Joe Exotic


Joseph Allen Maldonado, known professionally as Joe Exotic, is an American media personality and businessman who operated the Greater Wynnewood Exotic Animal Park in Wynnewood, Oklahoma, from 1999 to 2018.
Born in Kansas, Exotic and his family moved to Texas, where he enrolled at Pilot Point High School. After graduation, Exotic briefly served as the chief of police in Eastvale. He then opened a pet store with his brother, but after his brother's death in 1997, Exotic sold the store and founded the G.W. Zoo. During his tenure as director there, he also held magic shows and cub-petting events at venues across the U.S., hosted an online talk show, and worked with producer Rick Kirkham to create a reality television series about himself, but this latter effort ended when most footage was destroyed in a fire in 2015. In 2016, Exotic ran as an independent in the 2016 presidential election, earning attention as a novelty candidate due to his eccentric persona and unconventional campaign style.

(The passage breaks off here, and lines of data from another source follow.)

(S)-2-Aminobutanoate <=> gamma-L-Glutamyl-L-2-aminobutyrate. ATP + L-Glutamate + (S)-2-Aminobutanoate <=> ADP + Orthophosphate + gamma-L-Glutamyl-L-2-aminobutyrate (R10993, EC 6.3.2.2). Catalysed by glutamate---cysteine ligase: BalV_1267.
(R)-Lipoate <=> Enzyme N6-(lipoyl)lysine. ATP + (R)-Lipoate + [Lipoyl-carrier protein]-L-lysine <=> Protein N6-(lipoyl)lysine + AMP + Diphosphate (R11143, EC 6.3.1.20). Catalysed by lipoate---protein ligase: BalV_1316.
Isomaltose <=> D-Glucose. Isomaltose + H2O <=> alpha-D-Glucose + D-Glucose (R01718, EC 3.2.1.10). Catalysed by oligo-1,6-glucosidase: BalV_1535.
(R)-Lipoate <=> Lipoylprotein. ATP + (R)-Lipoate + Glycine cleavage system H <=> Lipoylprotein + AMP + Diphosphate (R12433, EC 6.3.1.20). Catalysed by lipoate---protein ligase: BalV_1316.
Dihydrolipoate <=> Dihydrolipoyl-AMP. ATP + Dihydrolipoate <=> Dihydrolipoyl-AMP + Diphosphate (R12434). Catalysed by lipoate---protein ligase: BalV_1316.
Daidzin <=> Daidzein. Daidzin + H2O <=> Daidzein + beta-D-Glucose (R13051, EC 3.2.1.21). Catalysed by beta-glucosidase: BalV_0047, BalV_1499; beta-glucosidase: BalV_0147.

## Other genes on the map
BalV_1391: F0F1 ATP synthase subunit A [K02108]
BalV_1389: F0F1 ATP synthase subunit B [K02109]
BalV_1390: ATP synthase C chain [K02110]
BalV_1387: F0F1 ATP synthase subunit alpha [K02111; EC 7.1.2.2, 7.2.2.1]
BalV_1385: F0F1 ATP synthase subunit beta [K02112; EC 7.1.2.2, 7.2.2.1]
BalV_1388: F0F1 ATP synthase subunit delta [K02113]
atpC (BalV_1384): F0F1 ATP synthase subunit epsilon [K02114]
BalV_1386: F0F1 ATP synthase subunit gamma [K02115]
peptidoglycan synthetase (BalV_1168): penicillin-binding protein 3 [K03587; EC 3.4.16.4]
BalV_0084: penicillin binding protein transpeptidase [K05364]
BalV_1233: transaminase [K08969; EC 2.6.1.117]
BalV_0153: hypothetical protein [K18479; EC 5.3.1.31]

The pathway described above: Metabolic pathways - Bifidobacterium animalis subsp. lactis V9
KEGG pathway blv01100

## Modules complete in this genome
Valine/isoleucine biosynthesis, pyruvate => valine / 2-oxobutanoate => isoleucine (M00019)
Serine biosynthesis, glycerate-3P => serine (M00020)
Ornithine biosynthesis, glutamate => ornithine (M00028)
De novo purine biosynthesis, PRPP + glutamine => IMP (M00048)
De novo pyrimidine biosynthesis, glutamine (+ PRPP) => UMP (M00051)
beta-Oxidation, acyl-CoA synthesis (M00086)
Citrate cycle, first carbon oxidation, oxaloacetate => 2-oxoglutarate (M00010)
Glycolysis, core module involving three-carbon compounds (M00002)
Pentose phosphate pathway (Pentose phosphate cycle) (M00004)
PRPP biosynthesis, ribose-5P => PRPP (M00005)
Pentose phosphate pathway, oxidative phase, glucose-6P => ribulose-5P (M00006)
Pentose phosphate pathway, non-oxidative phase, fructose-6P => ribose-5P (M00007)
Proline biosynthesis, glutamate => proline (M00015)
Lysine biosynthesis, succinyl-DAP pathway, aspartate => lysine (M00016)
Methionine biosynthesis, aspartate => homoserine => methionine (M00017)
Threonine biosynthesis, aspartate => homoserine => threonine (M00018)
UDP-Glc biosynthesis, Glc => UDP-Glc (M00549)
Galactose degradation, Leloir pathway, galactose => alpha-D-glucose-1P (M00632)
UDP-Gal biosynthesis, Gal => UDP-Gal (M00554)
Isoleucine biosynthesis, threonine => 2-oxobutanoate => isoleucine (M00570)
F-type ATPase, prokaryotes and chloroplasts (M00157)
Phosphate acetyltransferase-acetate kinase pathway, acetyl-CoA => acetate (M00579)
Leucine biosynthesis, 2-oxoisovalerate => 2-oxoisocaproate (M00432)
Fatty acid biosynthesis, elongation (M00083)
Arginine biosynthesis, ornithine => arginine (M00844)
Glycogen degradation, glycogen => glucose-6P (M00855)
dTDP-L-Rha biosynthesis, Glc-1P => dTDP-L-Rha (M00793)
UDP-GlcNAc biosynthesis, prokaryotes, Fru-6P => UDP-GlcNAc (M00909)
Pyridoxal phosphate biosynthesis, R5P + glyceraldehyde-3P + glutamine => pyridoxal-P (M00916)
Thiamine salvage pathway, HMP/HET => TMP (M00899)
UDP-MurNAc biosynthesis, Fru-6P => UDP-MurNAc (M00995)
UDP-GlcA/GalA biosynthesis, UDP-Glc => UDP-GlcA => UDP-GalA (M00999)
UDP-Galf biosynthesis, UDP-Glc => UDP-Galf (M01004)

Exotic left the G.W. Zoo in June 2018 and was arrested three months later on suspicion of hiring two men to murder Big Cat Rescue founder Carole Baskin, with whom he had a complicated rivalry. In 2019, Exotic was convicted and sentenced to 22 years in prison on 17 federal charges of animal abuse and two counts of attempted murder for hire for the plot to kill Baskin. In 2021, he worked with attorney John Michael Phillips to file a motion for a new trial, and on July 15, 2021, a U.S. appeals court ruled that the convictions for the two murder attempts were wrongly treated as separate. The trial court reduced his sentence by 1 year, resentencing him to 21 years in late January 2022. In 2023, Exotic announced his candidacy in the 2024 presidential election as a Democrat.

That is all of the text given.